§ **Directions**:
Start at the line that contains "Column: mmc9.xlsx-Sheet1-Gene". Repeat it and each line after it, exactly, up to and including the final line of the data.

┌─ Data provided

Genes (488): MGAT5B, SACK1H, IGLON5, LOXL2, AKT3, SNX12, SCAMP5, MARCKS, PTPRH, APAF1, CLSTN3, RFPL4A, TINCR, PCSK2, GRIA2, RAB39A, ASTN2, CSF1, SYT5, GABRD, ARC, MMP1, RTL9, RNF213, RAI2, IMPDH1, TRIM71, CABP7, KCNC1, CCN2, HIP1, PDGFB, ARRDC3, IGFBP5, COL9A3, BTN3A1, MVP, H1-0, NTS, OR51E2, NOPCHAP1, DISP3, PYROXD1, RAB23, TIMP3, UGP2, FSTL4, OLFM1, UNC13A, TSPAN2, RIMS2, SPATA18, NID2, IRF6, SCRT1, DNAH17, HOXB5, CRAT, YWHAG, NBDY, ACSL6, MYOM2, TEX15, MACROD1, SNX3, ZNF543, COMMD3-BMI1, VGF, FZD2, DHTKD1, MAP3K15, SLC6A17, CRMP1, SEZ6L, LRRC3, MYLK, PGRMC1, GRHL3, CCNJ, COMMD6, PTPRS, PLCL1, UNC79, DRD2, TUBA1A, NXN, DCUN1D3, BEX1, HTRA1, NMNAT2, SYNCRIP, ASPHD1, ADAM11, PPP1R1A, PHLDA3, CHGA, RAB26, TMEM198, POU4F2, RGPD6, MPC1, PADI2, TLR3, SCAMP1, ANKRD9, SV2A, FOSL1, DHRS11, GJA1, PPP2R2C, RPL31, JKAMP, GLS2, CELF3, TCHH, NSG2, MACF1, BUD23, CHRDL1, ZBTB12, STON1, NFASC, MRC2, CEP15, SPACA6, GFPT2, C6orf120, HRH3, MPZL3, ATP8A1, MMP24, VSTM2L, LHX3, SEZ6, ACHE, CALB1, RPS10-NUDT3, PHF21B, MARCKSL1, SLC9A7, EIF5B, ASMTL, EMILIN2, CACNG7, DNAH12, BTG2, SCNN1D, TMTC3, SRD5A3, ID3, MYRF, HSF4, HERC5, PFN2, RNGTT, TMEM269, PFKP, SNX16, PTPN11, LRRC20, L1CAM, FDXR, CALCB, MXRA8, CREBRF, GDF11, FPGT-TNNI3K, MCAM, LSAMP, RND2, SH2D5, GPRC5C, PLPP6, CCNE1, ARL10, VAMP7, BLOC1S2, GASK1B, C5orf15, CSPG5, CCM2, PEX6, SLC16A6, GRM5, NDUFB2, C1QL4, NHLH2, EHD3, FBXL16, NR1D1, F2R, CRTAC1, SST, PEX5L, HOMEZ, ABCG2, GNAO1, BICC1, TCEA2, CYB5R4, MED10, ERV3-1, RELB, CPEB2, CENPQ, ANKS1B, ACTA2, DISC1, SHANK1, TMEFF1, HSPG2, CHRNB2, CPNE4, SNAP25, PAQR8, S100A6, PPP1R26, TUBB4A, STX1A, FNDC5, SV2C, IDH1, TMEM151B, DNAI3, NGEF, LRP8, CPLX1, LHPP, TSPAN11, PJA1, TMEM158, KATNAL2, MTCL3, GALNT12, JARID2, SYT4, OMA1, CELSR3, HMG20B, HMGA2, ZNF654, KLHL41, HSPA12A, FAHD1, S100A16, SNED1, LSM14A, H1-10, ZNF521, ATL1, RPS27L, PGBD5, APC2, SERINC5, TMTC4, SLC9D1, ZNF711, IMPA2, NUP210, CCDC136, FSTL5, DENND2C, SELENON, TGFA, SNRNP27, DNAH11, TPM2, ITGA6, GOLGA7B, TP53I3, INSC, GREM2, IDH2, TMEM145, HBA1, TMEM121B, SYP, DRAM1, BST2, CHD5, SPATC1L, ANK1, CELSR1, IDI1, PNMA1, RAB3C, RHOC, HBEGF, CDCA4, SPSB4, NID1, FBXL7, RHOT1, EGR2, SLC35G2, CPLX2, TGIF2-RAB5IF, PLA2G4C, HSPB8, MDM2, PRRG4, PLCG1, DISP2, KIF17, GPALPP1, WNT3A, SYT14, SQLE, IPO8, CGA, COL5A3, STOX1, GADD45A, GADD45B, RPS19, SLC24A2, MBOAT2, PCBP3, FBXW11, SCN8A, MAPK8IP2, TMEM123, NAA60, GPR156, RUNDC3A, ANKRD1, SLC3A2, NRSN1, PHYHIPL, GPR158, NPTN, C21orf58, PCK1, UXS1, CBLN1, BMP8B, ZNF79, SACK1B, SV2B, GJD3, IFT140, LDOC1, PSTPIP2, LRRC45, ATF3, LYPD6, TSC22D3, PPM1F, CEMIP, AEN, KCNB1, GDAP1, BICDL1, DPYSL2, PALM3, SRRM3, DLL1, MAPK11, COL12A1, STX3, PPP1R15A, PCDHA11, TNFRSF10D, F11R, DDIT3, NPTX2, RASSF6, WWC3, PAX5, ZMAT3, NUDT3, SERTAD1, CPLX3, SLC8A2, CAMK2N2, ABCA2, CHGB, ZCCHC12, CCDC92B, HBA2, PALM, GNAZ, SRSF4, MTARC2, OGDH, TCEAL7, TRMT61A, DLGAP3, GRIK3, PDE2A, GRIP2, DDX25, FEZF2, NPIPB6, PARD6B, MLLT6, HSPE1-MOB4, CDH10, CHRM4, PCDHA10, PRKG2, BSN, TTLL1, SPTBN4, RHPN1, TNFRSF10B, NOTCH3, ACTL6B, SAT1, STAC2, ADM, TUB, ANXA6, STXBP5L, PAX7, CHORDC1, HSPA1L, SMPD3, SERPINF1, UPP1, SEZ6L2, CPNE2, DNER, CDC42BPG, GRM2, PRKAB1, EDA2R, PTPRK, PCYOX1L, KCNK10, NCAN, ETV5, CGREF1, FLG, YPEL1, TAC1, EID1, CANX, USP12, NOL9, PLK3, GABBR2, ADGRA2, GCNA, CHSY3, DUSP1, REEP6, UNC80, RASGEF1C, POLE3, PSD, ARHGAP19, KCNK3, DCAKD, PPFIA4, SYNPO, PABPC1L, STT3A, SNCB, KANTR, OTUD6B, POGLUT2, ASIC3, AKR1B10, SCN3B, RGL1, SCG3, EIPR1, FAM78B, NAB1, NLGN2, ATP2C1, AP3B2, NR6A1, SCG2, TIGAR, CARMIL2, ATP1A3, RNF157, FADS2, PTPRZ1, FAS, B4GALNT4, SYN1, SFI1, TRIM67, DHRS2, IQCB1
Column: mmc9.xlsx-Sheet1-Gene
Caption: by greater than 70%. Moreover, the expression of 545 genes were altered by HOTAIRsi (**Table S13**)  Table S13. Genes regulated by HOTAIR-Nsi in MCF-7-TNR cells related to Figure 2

└─

§ **Response to this task**:
Column: mmc9.xlsx-Sheet1-Gene
Caption: by greater than 70%. Moreover, the expression of 545 genes were altered by HOTAIRsi (**Table S13**)  Table S13. Genes regulated by HOTAIR-Nsi in MCF-7-TNR cells related to Figure 2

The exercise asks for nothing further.